### Your assignment
Print each line from the start of the records below up through the line where "- TBCB (tubulin" is found, exactly as given.

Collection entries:

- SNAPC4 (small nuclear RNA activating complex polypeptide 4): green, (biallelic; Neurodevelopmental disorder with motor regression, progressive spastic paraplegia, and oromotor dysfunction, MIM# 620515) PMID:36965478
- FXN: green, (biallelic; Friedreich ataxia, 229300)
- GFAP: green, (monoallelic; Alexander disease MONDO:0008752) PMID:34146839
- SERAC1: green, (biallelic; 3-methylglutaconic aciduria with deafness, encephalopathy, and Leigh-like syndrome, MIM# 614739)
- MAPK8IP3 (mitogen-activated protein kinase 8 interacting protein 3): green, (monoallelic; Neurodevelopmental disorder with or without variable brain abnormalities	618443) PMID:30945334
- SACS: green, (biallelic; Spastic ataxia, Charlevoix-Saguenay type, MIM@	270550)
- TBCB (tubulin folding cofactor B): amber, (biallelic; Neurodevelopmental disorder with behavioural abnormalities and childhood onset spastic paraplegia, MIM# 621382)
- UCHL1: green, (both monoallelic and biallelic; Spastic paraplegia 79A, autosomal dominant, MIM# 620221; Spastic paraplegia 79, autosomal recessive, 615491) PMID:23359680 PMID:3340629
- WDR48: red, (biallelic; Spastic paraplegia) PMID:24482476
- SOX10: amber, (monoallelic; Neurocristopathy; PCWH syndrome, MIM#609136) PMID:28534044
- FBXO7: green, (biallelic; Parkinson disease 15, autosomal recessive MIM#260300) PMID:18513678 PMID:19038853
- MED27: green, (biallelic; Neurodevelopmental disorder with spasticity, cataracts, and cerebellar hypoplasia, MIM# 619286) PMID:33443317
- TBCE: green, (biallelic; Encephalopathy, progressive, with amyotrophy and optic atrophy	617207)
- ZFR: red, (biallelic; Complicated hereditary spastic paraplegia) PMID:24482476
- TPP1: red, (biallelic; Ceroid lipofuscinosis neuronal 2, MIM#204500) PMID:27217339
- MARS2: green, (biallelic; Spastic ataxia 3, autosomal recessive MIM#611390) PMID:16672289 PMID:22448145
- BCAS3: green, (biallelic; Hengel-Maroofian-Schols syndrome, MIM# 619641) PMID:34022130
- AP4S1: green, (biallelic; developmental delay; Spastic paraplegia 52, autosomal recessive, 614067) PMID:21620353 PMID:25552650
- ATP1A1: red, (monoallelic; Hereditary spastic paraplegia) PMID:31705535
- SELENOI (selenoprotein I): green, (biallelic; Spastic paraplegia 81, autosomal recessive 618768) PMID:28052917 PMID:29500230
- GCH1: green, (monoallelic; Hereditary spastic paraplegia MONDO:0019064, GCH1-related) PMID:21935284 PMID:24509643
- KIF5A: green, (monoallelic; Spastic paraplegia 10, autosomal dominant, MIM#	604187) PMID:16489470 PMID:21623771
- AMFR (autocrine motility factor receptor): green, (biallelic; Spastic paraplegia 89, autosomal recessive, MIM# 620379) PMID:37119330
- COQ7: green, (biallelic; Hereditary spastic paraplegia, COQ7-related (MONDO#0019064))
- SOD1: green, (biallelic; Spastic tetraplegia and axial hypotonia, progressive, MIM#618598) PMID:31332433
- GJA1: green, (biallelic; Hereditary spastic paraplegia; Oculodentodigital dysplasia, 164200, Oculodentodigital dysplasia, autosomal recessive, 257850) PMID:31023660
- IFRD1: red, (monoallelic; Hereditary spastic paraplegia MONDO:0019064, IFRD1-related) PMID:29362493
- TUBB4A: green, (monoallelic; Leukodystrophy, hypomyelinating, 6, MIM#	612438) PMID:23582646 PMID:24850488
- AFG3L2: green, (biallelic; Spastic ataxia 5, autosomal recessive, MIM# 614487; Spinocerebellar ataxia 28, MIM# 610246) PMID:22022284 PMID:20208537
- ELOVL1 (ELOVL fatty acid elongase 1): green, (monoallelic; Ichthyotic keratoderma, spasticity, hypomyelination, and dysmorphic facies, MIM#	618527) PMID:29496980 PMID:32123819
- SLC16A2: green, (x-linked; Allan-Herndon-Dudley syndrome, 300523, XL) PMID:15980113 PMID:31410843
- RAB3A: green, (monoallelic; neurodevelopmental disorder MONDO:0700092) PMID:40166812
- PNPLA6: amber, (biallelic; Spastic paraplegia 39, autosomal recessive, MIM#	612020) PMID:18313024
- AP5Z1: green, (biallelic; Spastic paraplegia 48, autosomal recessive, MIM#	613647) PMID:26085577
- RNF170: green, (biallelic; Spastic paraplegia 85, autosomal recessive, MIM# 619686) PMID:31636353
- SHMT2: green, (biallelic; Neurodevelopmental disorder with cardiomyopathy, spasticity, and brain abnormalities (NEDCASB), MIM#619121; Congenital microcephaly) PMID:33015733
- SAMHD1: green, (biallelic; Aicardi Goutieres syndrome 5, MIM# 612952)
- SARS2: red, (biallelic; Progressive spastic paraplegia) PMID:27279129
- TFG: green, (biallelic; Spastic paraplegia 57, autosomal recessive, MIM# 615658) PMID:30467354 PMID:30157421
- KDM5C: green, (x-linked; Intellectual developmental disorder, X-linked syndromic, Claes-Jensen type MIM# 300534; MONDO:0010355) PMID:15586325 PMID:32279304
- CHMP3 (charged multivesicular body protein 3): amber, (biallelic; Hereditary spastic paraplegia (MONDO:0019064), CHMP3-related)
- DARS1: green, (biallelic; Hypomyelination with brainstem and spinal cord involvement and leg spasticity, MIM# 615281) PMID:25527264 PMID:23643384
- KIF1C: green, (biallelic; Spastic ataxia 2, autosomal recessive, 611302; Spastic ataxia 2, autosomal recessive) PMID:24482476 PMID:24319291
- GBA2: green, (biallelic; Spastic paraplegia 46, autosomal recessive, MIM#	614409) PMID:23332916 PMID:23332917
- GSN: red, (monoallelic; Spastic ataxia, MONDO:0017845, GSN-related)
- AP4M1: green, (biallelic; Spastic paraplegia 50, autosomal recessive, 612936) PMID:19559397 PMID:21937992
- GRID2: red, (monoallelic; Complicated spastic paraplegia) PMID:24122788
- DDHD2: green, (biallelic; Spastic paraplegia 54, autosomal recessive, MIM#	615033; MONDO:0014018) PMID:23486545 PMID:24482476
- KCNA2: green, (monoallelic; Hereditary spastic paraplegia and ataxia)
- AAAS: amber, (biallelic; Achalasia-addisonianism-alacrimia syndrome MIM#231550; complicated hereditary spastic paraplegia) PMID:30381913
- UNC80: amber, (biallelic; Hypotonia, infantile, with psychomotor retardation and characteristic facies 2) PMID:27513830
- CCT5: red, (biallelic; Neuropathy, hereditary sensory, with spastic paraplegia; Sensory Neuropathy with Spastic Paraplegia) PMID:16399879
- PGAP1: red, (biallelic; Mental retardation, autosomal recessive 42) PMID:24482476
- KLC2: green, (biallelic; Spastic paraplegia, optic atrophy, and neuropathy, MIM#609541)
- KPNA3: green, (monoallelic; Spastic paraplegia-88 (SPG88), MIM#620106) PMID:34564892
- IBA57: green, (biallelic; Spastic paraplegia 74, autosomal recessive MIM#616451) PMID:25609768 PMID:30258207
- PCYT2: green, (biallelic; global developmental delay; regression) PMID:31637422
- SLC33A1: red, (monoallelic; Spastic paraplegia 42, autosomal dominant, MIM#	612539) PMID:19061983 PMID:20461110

### Reply
- SNAPC4 (small nuclear RNA activating complex polypeptide 4): green, (biallelic; Neurodevelopmental disorder with motor regression, progressive spastic paraplegia, and oromotor dysfunction, MIM# 620515) PMID:36965478
- FXN: green, (biallelic; Friedreich ataxia, 229300)
- GFAP: green, (monoallelic; Alexander disease MONDO:0008752) PMID:34146839
- SERAC1: green, (biallelic; 3-methylglutaconic aciduria with deafness, encephalopathy, and Leigh-like syndrome, MIM# 614739)
- MAPK8IP3 (mitogen-activated protein kinase 8 interacting protein 3): green, (monoallelic; Neurodevelopmental disorder with or without variable brain abnormalities	618443) PMID:30945334
- SACS: green, (biallelic; Spastic ataxia, Charlevoix-Saguenay type, MIM@	270550)
- TBCB (tubulin folding cofactor B): amber, (biallelic; Neurodevelopmental disorder with behavioural abnormalities and childhood onset spastic paraplegia, MIM# 621382)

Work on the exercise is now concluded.